In the retail lab, there is also a lactation pod by Mamava, a Vermont-based startup whose mobile rooms for breast-feeding moms have been showing up in sports stadiums and airports.
The company, a partner in Third Haus, also is being tested in some stores. In addition to providing an appealing space for working moms in the neighborhood, Third Haus’ leaders want to help retailers envision how they can incorporate such a concept to provide a better experience for shoppers and employees.
“Ever since Chris and I started working on the store of the future, we were thinking of mothers and the workplace,” Mezzenga said. “Here, companies can think through about if this is going on a floor pad, if you’re going to take up that real estate, how do you make sure it’s merchandisable and how do you make sure it fits the brand.”
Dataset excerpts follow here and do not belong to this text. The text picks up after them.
Organism: Candida albicans SC5314
Source: Gene Ontology annotations
Aspect: biological process
Evidence codes: IBA biological aspect of ancestor; IEA electronic annotation; IMP mutant phenotype

Genes annotated directly (5):
- IPL1 (aurora kinase): acts upstream of or within, IMP PMID:31095812
- SPC34 (Spc34p): acts upstream of or within, IEA
- DAD2 (Dad2p): acts upstream of or within, IMP PMID:37793775 | involved in, IBA
- HSK3 (Hsk3p): acts upstream of or within, IEA
- ASK1 (Ask1p): acts upstream of or within, IEA

Further genes annotated to more specific terms (15):
BUB1 CAALFM_C111250WA CAALFM_CR02680WA CAALFM_C604120CA HHT2 NUF2 BRN1 PDS5 CDC5 CAALFM_CR06920WA DAM1 HHT21 SGO1 CAALFM_C112660WA CSM1

GO term: attachment of spindle microtubules to kinetochore
The process in which spindle microtubules become physically associated with the proteins making up the kinetochore complex.
Identifier: GO:0008608
Synonyms: attachment of spindle microtubules to chromosome; kinetochore-microtubule attachment; microtubule anchoring at kinetochore; spindle chromosome attachment; spindle kinetochore attachment
Parent terms: is a cell cycle process; part of metaphase chromosome alignment
Child terms with annotated genes: sister chromatid biorientation (7); attachment of mitotic spindle microtubules to kinetochore (13); attachment of meiotic spindle microtubules to kinetochore (4)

The Mall of America, which like many malls is looking at ways to stay relevant and more digitally focused in the age of online shopping, has offered to cover 100 community-level Third Haus memberships priced at $15 a month, which would give those who apply access to the lab’s events, workshops and exclusive content.
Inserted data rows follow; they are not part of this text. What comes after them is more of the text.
Organism: Bos taurus
Source: Gene Ontology annotations
Aspect: molecular function
Evidence codes: IBA biological aspect of ancestor; IEA electronic annotation

Genes annotated directly: enables, IEA; IBA (12):
KIF20B KIF20A KIF2A KIF7 KIF6 KIF22 KIF15 KIF27 F1N4G9 KIF13A KIF2B KIF12

Genes annotated directly: enables, IEA (35):
- CENPE (centromere protein E)
- DNAH5 (dynein axonemal heavy chain 5)
- DNAI2 (dynein axonemal intermediate chain 2)
- KIF11 (kinesin family member 11)
- KIF13B (kinesin family member 13B)
- KIF14 (kinesin family member 14)
- KIF16B (kinesin family member 16B)
- KIF17 (kinesin family member 17)
- KIF18A (kinesin family member 18A)
- KIF18B (kinesin family member 18B)
- KIF19 (kinesin family member 19)
- KIF1A (kinesin family member 1A)
- KIF1B (kinesin family member 1B)
- KIF1C (kinesin family member 1C)
- KIF21A (kinesin family member 21A)
- KIF21B (kinesin family member 21B)
- KIF23 (kinesin family member 23)
- KIF24 (kinesin family member 24)
- KIF25 (kinesin family member 25)
- KIF26A (kinesin family member 26A)
- KIF26B (kinesin family member 26B)
- KIF28 (kinesin family member 28)
- KIF2C (kinesin family member 2C)
- KIF3A (kinesin family member 3A)
- KIF3B (kinesin family member 3B)
- KIF3C (kinesin family member 3C)
- KIF4A (kinesin family member 4A)
- KIF5A (kinesin family member 5A)
- KIF5B (kinesin family member 5B)
- KIF5C (kinesin family member 5C)
- KIF9 (kinesin family member 9)
- KIFC1 (kinesin family member C1)
- KIFC2 (kinesin family member C2)
- KIFC3 (kinesin family member C3)
- STARD9 (StAR related lipid transfer domain containing 9)

Further genes annotated to more specific terms (12):
DNAH1, DNAH11, DNAH12, DNAH14, DNAH2, DNAH3, DNAH6, DNAH7, DNAH8, DNAH9, DYNC1H1, DYNC2H1

GO term: microtubule motor activity
A motor activity that generates movement along a microtubule, driven by ATP hydrolysis.
Identifier: GO:0003777
Synonyms: ATP-dependent microtubule motor activity
Parent terms: is a cytoskeletal motor activity; is a polypeptide conformation or assembly isomerase activity; is a ATP-dependent activity
Child terms with annotated genes: minus-end-directed microtubule motor activity (13); plus-end-directed microtubule motor activity (13)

“We firmly believe in the strength of collaboration and look forward to working alongside Third Haus to promote retail innovation,” Jill Renslow, a senior vice president of business development and marketing at MOA, said in a statement.
Other membership levels at Third Haus include a $60-a-month option that covers three drop-in co-working days a month and a $200-a-month option that includes daily co-working. They are also offering members discounts at the gyms next door — CrossFit Linden Hills and AQ Fit Lab, which Mezzenga owns with her husband.
GrocerKey, a Wisconsin-based startup with a handful of people who work in Minneapolis, has started using Third Haus as its local home base. On a recent day, an employee from Lululemon’s corporate office was also typing away on a laptop while visiting from Vancouver.
Third Haus’ leaders hope it will also become a popular spot for suppliers, consultants and brand representatives who travel to the Twin Cities once a month to have meetings with Target and Best Buy. And they think they can be an appealing option for the big retailers in town, noting that many of the people who have contacted them in the last couple of years are those working on new initiatives within those companies.
“This is the way to do experimentation,” Walton said. “You can try to do it within your walls, but as soon as you do that, it’s defined by how you think about things. So come out here and do it scrappily first where you can get out of your box. Which is what a lot of people are doing in New York or San Francisco. There’s no reason we can’t just do it here locally.”
The plan is to then share — either through the podcast or special events — what Third Haus members learned through the tests and trials.
Some of the upcoming events include a talk by Walton on trends shaping the future of retail. Mezzenga has also launched a women’s retail collective that will have happy hours and other events in the space.